Solve $(1+x)y’=y$ by power series. $$$$Start with $y$ and $y’$:
$y=a_0+a_1x+a_2x^2+a_3x^3+…+a_nx^n$
$y’=a_1+2a_2x+3a_3x^2+…+na_nx^{n-1}$
Then $(1+x)y’=a_1(1+x)+2a_2(1+x)x+3a_3(1+x)x^2+…+na_n(1+x)x^{n-1}$
Then $(1+x)y’-y=[a_1(1+x)+2a_2(1+x)x+3a_3(1+x)x^2+…+na_n(1+x)x^{n-1}]-[a_0+a_1x+a_2x^2+a_3x^3+…+a_nx^n]=0$ $$$$$\implies [a_1+a_1x+2a_2x+2a_2x^2+3a_3x^2+3a_3x^3+…+(na_n+na_nx^n)]-[a_0+a_1x+a_2x^2+a_3x^3+…+a_nx^n]=0$$$$$$(a_1-a_0)+(a_1+2a+2-a_1)x+(2a_2+3a_3-a_2)x^2+(3a_3+a_3)x^3+…+=0$
I’m missing the trick when equating terms.
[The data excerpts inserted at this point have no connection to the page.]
Down-regulated or lower (1087):
BZW2, SNAPC2, MAGEF1, CBR4, MCMBP, TUBA4A, TJP3, DOP1B, ADSL, EHD4, TMEM45B, MCM7, CCNE1, PLEKHF1, EPHB4, ZBTB42, XRCC2, SHANK3, RASSF3, HAUS5, SH3PXD2B, FAM222A, CAPN13, AFG3L2, NANP,
HNRNPD, JDP2, SAPCD2, PPIAL4A, TSEN54, ARRDC2, FYCO1, VDR, ZNF696, THEM6, ANKRD27, TPCN1, CHST10, KCNQ4, TTF2, ZNF850, BLM, RFC5, MAPK1IP1L, ASB13, NEUROD2, APLN, STC2, FANCF, PRR27,
MTFP1, SBK1, TNS2, APOL2, DPYSL5, SLCO2A1, DDX51, TMEM60, FANCE, RAB27B, CRCP, CLDN8, MLXIPL, BRME1, URB2, ANKRD13B, TSLIG3A, LYAR, RCL1, GNAZ, RMND1, BHLHE40, RFC3, PPARGC1B, NOL10,
EXTL1, NSMCE4A, UBE2L6, DUSP4, LRRC45, TIPIN, INF2, EIF2B1, RRAD, USP2, LDLRAD3, MCF2L, WNT7B, RABIF, ZC3H12C, XYLT2, DNAAF5, TRMT6, CARMIL1, PSD3, GREB1L, CAMSAP1, CXorf38, UTP14A, RETREG1,
PTPN14, C14orf132, TMEM43, ASF1B, CLSPN, CITED2, DHFR2, PRMT6, TACR2, RUNX2, TIMM9, PXDN, PLEKHA7, NKD1, RGS2, DOCK4, DHX37, DNAJC9, WNK2, DKC1, MCM4, ISG20L2, TASP1, F2RL1, CDCA7L,
RTKN, MCM10, CDC42EP1, ZNF587B, OAS3, MRM1, BAHCC1, DIPK1B, TNFRSF21, MRM2, UTP6, RBBP8NL, OGG1, DDO, JAG2, EHD1, RBBP9, CTDSPL, AKAP13, FANCG, SLC25A19, STARD9, CES5A, SRMS, NUP85,
URB1, FLVCR2, MRPL17, ERLIN1, PRXL2B, RRP12, VWF, FOXRED2, TRMT61A, SLAIN1, ZNF589, OGFR, SIPA1L1, TIGD5, VASH1, APBA2, PXYLP1, MTHFD1, ACACB, UBIAD1, CABLES1, NR2C1, ELAC2, GINS3, CCM2,
STX2, OR6C4, AHNAK, PEX3, E2F2, TCHH, SGSM1, OAF, ENDOD1, ABCB10, SNAPC4, GPSM1, ELMO2, NOP14, NOTCH3, SCO2, GCH1, METTL8, PLCB3, ZNF496, KLHL29, KHK, RHBDF2, TRAF3, SLC7A2,
NKX3-1, TRIM35, CACHD1, MORN1, TLE1, CDCP1, DHODH, PER2, PLEKHG4, KCNK13, JCAD, EXO1, DDX11, NR4A1, SENP3, NSMAF, ARHGAP6, FZD4, ARID5B, GFOD2, DDX24, TMCC2, KSR2, SIX1, C2CD2,
EP400, DSEL, ACD, DHDDS, ARRB1, XRN2, CBX2, BSPRY, SCO1, CORO2A, NASP, USP43, CAMKK1, HEATR1, NOL6, HMBS, DCBLD1, PLEKHN1, RIMS1, CHRNA2, ATP10A, CDC42EP3, NEK6, B4GALNT4, CIAPIN1,
NAGK, CDK2, PPM1F, HES4, L3MBTL3, LAMA1, SIPA1L2, GREB1, BIRC3, TMEFF2, KIF21B, PIM2, CEP131, TDP1, RAB26, PLEKHG2, NFIB, ZNF124, INAVA, SOX4, ZNF232, EPHA7, DVL1, ARSG, ABLIM1,
TDRD7, TSC22D3, SCLY, HOXC12, GEMIN5, VASH2, SPDEF, GRID2IP, TMEM218, RRP9, MTAP, REXO4, NR5A1, CTDSP1, DTL, SCFD2, DSCC1, SLC16A6, RILPL2, GUCY1B1, DCAF4, SSPN, PUS7, TBX1, FAM81A,
NRARP, BTNL9, RRS1, PTK6, ZFYVE28, B4GAT1, ST6GALNAC1, TNFAIP3, TRIM65, DPH2, AGAP3, PLEKHG3, DNAJC5, SGPP2, ALKBH2, CYTH3, PBDC1, HIP1, YWHAH, TLCD1, WDR76, EHMT2, MTOR, HEXIM2, EXOSC4,
ZMYND19, LOC102724023, GCNT1, ZNF704, MYCL, IL17RB, RNF122, LRRC20, POLRMT, AKNA, ZCCHC24, ZBTB10, IFIH1, GINS4, CIAO1, PDE9A, PATZ1, TMEM63A, ZBED1, PKMYT1, SNAPC5, THNSL1, RPUSD2, CCDC102A, NETO2,
C6orf132, KIAA0930, NINL, CSKMT, NFKB2, HELZ2, MEIS1, FBXL16, AMACR, TSEN2, IMP4, HILPDA, UBXN10, KANK2, KNOP1, COG8, PKP2, C1orf21, MAK16, LMO2, INHBB, UCK2, FAAP100, NOA1, KLHL23,
MCM5, SLC35B4, ZNF544, UBE2D4, MUS81, TMEM201, ZNF697, USP54, DMAC2L, ACOD1, SIX5, METTL3, ALPK3, WWC1, LRSAM1, NFIA, PCNA, GALNT15, CCDC137, GNB1L, TOE1, TRIM45, MSH6, PPFIBP2, RNF144A,
XRCC3, PGP, TSPAN8, SLC6A6, PLXNA1, GLB1L2, MED11, SMCO4, FBH1, WRAP53, EDA, ANKRD29, APOBEC2, SRSF2, PCGF3, TCOF1, SLC52A3, TBC1D1, RAB19, FRY, ELP3, USP18, ZNF783, GJD4, ULBP3,
ZNF681, ARMC9, TTYH2, SPIN4, AGL, LFNG, HGH1, NR2F2, SLC43A1, STK10, IMPDH1, RAB29, TERT, SOX9, WDR77, UNG, NOL3, PLA2G4F, TNRC18, MYO19, AMOT, ST6GALNAC4, LMNB1, MPV17L, AHNAK2,
EPN2, PLCG1, JMJD4, TBC1D2B, SLC31A2, NOPCHAP1, EFR3B, CDC6, FBXO41, ASDURF, ABCF2, VAV2, DIMT1, NCEH1, DRICH1, UTP4, VMA22, ESRRA, G3BP2, SPNS2, PMS1, SIM2, XPO5, RARG, PODXL,
CYTH1, CCL2, PTPN6, ISOC1, RTL10, PARP12, POLR1A, LZTS3, METTL1, GBP1, CACNB3, IFFO2, BOP1, ZNF737, ATP8B2, STEAP3, IGSF9, BTN3A1, UXT, ZDHHC8, TUBB2A, CDT1, MMEL1, EIF2S1, ACOT11,
MRPS26, EPPK1, RBM12, NCAPD3, LHX2, TSR1, NUP43, RAPGEF5, SLC25A29, ABTB2, ZNF69, MYD88, EPHA6, PWP1, KIAA1671, SURF6, ARHGEF1, CHAC1, PSEN2, CLXN, ACTRT1, FBN2, IFNAR2, CHAF1A, RHOV,
FAM174B, TFB2M, CRISPLD2, PBX3, CD83, PRR15L, RPH3AL, PRKCH, ZWINT, PTPN23, RALGDS, MARVELD1, PFKFB3, TRIM47, TMTC2, TIMM8A, GAR1, MYBBP1A, ITGA2, NFATC2, SNX33, WDR4, GMNN, PIK3C2B, AMHR2,
COQ8A, SALL2, LECT2, RAD51D, POLR3H, HS3ST1, DMBX1, ARHGEF37, FAAP24, MAFB, GMPS, ARNT2, TMEM243, PPM1H, PCGF6, ANAPC1, GEMIN4, BRINP3, SMKR1, GLI3, LONRF1, CPNE2, TPM1, PKNOX2, RBMXL1,
MICAL3, HYAL2, NEU3, EGFR, FLNA, ADCY8, KCNK5, ATXN3, PDCD2L, DTNBP1, ANKRD16, ADRB1, CDC14A, NUP214, PTGFRN, FAM89A, TIFA, SERBP1, ARF6, CHD4, RAB36, SNX21, RMI2, SLC1A1, KAZN,
GINS1, PDSS1, ESRP2, RBMX, GLUL, LPCAT4, BDH1, POLD1, SLC25A12, FAM86B1, RAB3A, RFWD3, TEDC2, EBF3, RPS6KA4, ADSS2, SEH1L, GDPGP1, PARS2, WDR12, MCM3, PRAG1, ASPNAT, SP100, IKZF3,
SLC25A4, CHDH, PANX1, DENND2B, DTD1, TFAP4, POLR1E, PARP10, UBE2G2, CHTOP, HMG20B, GPRIN1, HEATR3, DTX4, ANKS6, FHDC1, RAB27A, ATAD3A, MRPS34, DEPDC5, MRAS, AMPD2, PCSK6, PDCD11, RFX2,
BEND3, ARHGEF19, RAD54L, BTBD9, TRIP13, SDC3, PTK2B, BOK, ANO7, AATF, NOP56, ZNF22, STK33, PELI3, SAMD13, NAT10, TMEM63C, DSPP, ETNPPL, THRA, H1-0, PDE4D, ICMT, MESP2, PLEC,
DAXX, RBM28, ADCY1, CCND1, PCIF1, LMO4, TOP3A, NOD1, SNAI1, BCL2, PRKCD, TRIM68, SLC29A1, RFX6, MAPK12, CRB2, ARHGAP18, RAP1GAP2, PUS1, RCC1, OTULINL, GPR37, CORO1A, MRPL15, RSAD1,
CHST12, CDCA4, TRAM2, FLNB, PRSS23, CISH, CHCHD7, TNFRSF19, TNFAIP8, DNAAF2, METAP1, FXN, RRP1B, ZNF215, ZNF365, PNMA1, PPIF, RHPN2, NBPF1, TRIM25, EXOSC2, NT5DC3, ERCC6L, RNF207, DAGLA,
KLHL8, MCM6, NUAK2, ARHGEF4, SLC19A1, PIAS3, FTSJ3, SPTBN2, CARD10, E2F8, MAPRE2, C17orf58, SHH, UBAP2, SLC46A1, SH3RF1, PACSIN3, CCDC6, DHRS2, FHOD1, FEN1, DGKQ, JPH1, HOXA10, IL17RD,
SPC24, ARHGEF15, PER1, PSMC3IP, SYTL4, TFDP1, CCDC85C, ARHGAP39, ARL4D, TLL1, PER3, TBC1D9, PPRC1, RECQL4, COG2, ZBTB12, HOXB3, AGPAT3, ARHGEF26, MAP3K6, PRR12, DIS3L, TBC1D25, KLF13, MRPS25,
ADGRE5, PRMT2IP, CCDC86, IVNS1ABP, UTP20, SLC25A17, CDC25A, AKAP1, PRMT7, STN1, PDLIM5, NTHL1, TNFRSF12A, PRR5, PRAMEF9, ZHX2, NOTCH2, RAD51, ESPL1, TMEM121, MPG, ARHGAP8, OSBPL5, TMEM18, BRIX1,
GADD45B, CCDC125, SLITRK4, NUDT11, PIGM, JAG1, CTPS1, PCDHGB1, SORBS2, ELOA, SPIN2B, HLF, TUBB, DCAF16, NUP155, DNAJC22, TWNK, SLC2A3, TEX2, NR1D1, ELMO3, RAB20, DISP2, RAB3D, ADCY9,
UBE2Q2, ARMC6, CDCA7, NLE1, DLX1, MICAL2, GTPBP3, RDH13, CCAR2, PDE7B, UBTD2, DCLRE1B, SMYD4, RPUSD1, ING5, TBC1D14, MCM3AP, AFG2A, ABCF1, CHAF1B, TMEM120B, POLR1B, ALDH1B1, AFF3, FKBP5,
TNFSF15, RIPOR2, F7, MOCS1, RGS19, H6PD, ELFN1, PHLDB1, VGLL4, RIN2, MAF, ARID5A, SLC35F2, LRRC10B, MFHAS1, SLX9, RFXAP, KCTD15, MANEAL, ACTR5, SMPDL3B, NR3C2, IL4R, CGNL1, NCKIPSD,
GPATCH4, TUBGCP5, TONSL, ABHD17C, VIPR1, STRIP2, TCFL5, RGS12, RNF126, UHRF1, NOLC1, RTN4RL1, ZNF827, EPHA1, LPAR3, NOP16, MMP15, TCF19, TMA16, TFDP2, TRIM38, FOXP1, IL9R, NHSL1, PNPLA3,
CMC2, MARCKS, LRRC3, DUSP9, HNRNPF, QTGAL, KLF11, CASP2, WDR3, PAQR4, TGFBRAP1, RFC4, PFAS, DCTD, GART, CAMKK2, THADA, SLC16A3, TSGA13, ITPKB, NR2C2AP, INTS5, SETD6, WDR6, SRCIN1,
ZIC2, ZNF655, SLC25A15, SLC61A1, HAGHL, TBC1D24, SLC12A9, MAOA, MTRR, MTCL1, PLCXD1, TEAD4, TBC1D8, CCDC15, TMEM109, USP36, SH2D4A, GRK1, SEMA3G, C1orf198, CNKSR2, SPTBN5, POLA2, ACOT9, POLR1D,
LRIG3, ANKRD13A, WNT9A, MBD3L3, APEX2, EFNB2, FCHSD2, GPR157, DUS1L, AMIGO1, ACBD4, MPP3, ECE1, SAC3D1, TGM3, MSH2, BIN1, GOLGA7B, TARBP1, HS6ST1, GYG2, BCL2L11, PRPF4, EFNA3, MFSD2A,
PPY, MMACHC, EEF2K, MARS2, TEX101, KIF20B, CGN, LARGE2, APOL3, BRI3BP, WNT10B, RAB11FIP4, UMPS, ZNF512B, CBARP, BICD2, GLS2, IRF3, TANC2, DNMT1, FAM53A, SHFL, ANAPC7, WDR74, NREP,
RSL1D1, SRSF7, SFXN2, RAB23, FITM2, BCAR3, DDIT4, TRERF1, TCHP, EXO5, TMEM69, ARHGAP10, PITX1, ARHGAP9, METTL13, GTF2H2C, ENTR1, RIPOR1, MID1IP1, PES1, CYB5D1, SLC20A2, CTU2, HOOK2, CCDC51,
SHROOM3, PMM2, RGS16, GTPBP4, RRM2, TMCO6, POLR1G, SLC2A4, ZNF367, IGSF9B, NCAPH, HSD3B1, TOR1A, ZNF765, ZNF618, SLC25A22, MEX3A, MTMR14, MAT2A, BCORL1, COQ10A, NAV1, TFF1, C2orf15, GLCE,
IRS1, MED22, NIP7, CCDC88C, TELO2, TPM4, CENPB, FLAD1, UBL4A, PRIM1, SLC5A6, SPIRE2, ERVMER34-1, SLCO5A1, NOB1, C4orf46, PWP2, CPT1A, MYO1E, GINS2, SOX13, NEURL1B, CLN6, ADAT1, CHCHD4,
PEX5, IRF7, LRFN1, JARID2, SLC9A2, ELL3, TSPAN18, VOPP1, ASH2L, CCDC138, CORO1C, XYLB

Any help would be appreciated!
Best Answer
Are you required to "use series"? Here's a very quick solution. Rewrite it as $$ \frac{y'}{y} = \frac{1}{1+x}. $$ Note that $$ \frac{y'}{y} = \frac{d\phantom{x}}{dx}\ln(y) $$ and $$ \frac{1}{1+x} = \frac{d\phantom{x}}{dx}\ln(1+x). $$ Integrating gives $$ \ln(y) = \ln(1+x) + C. $$ Therefore $y=c(1+x)$.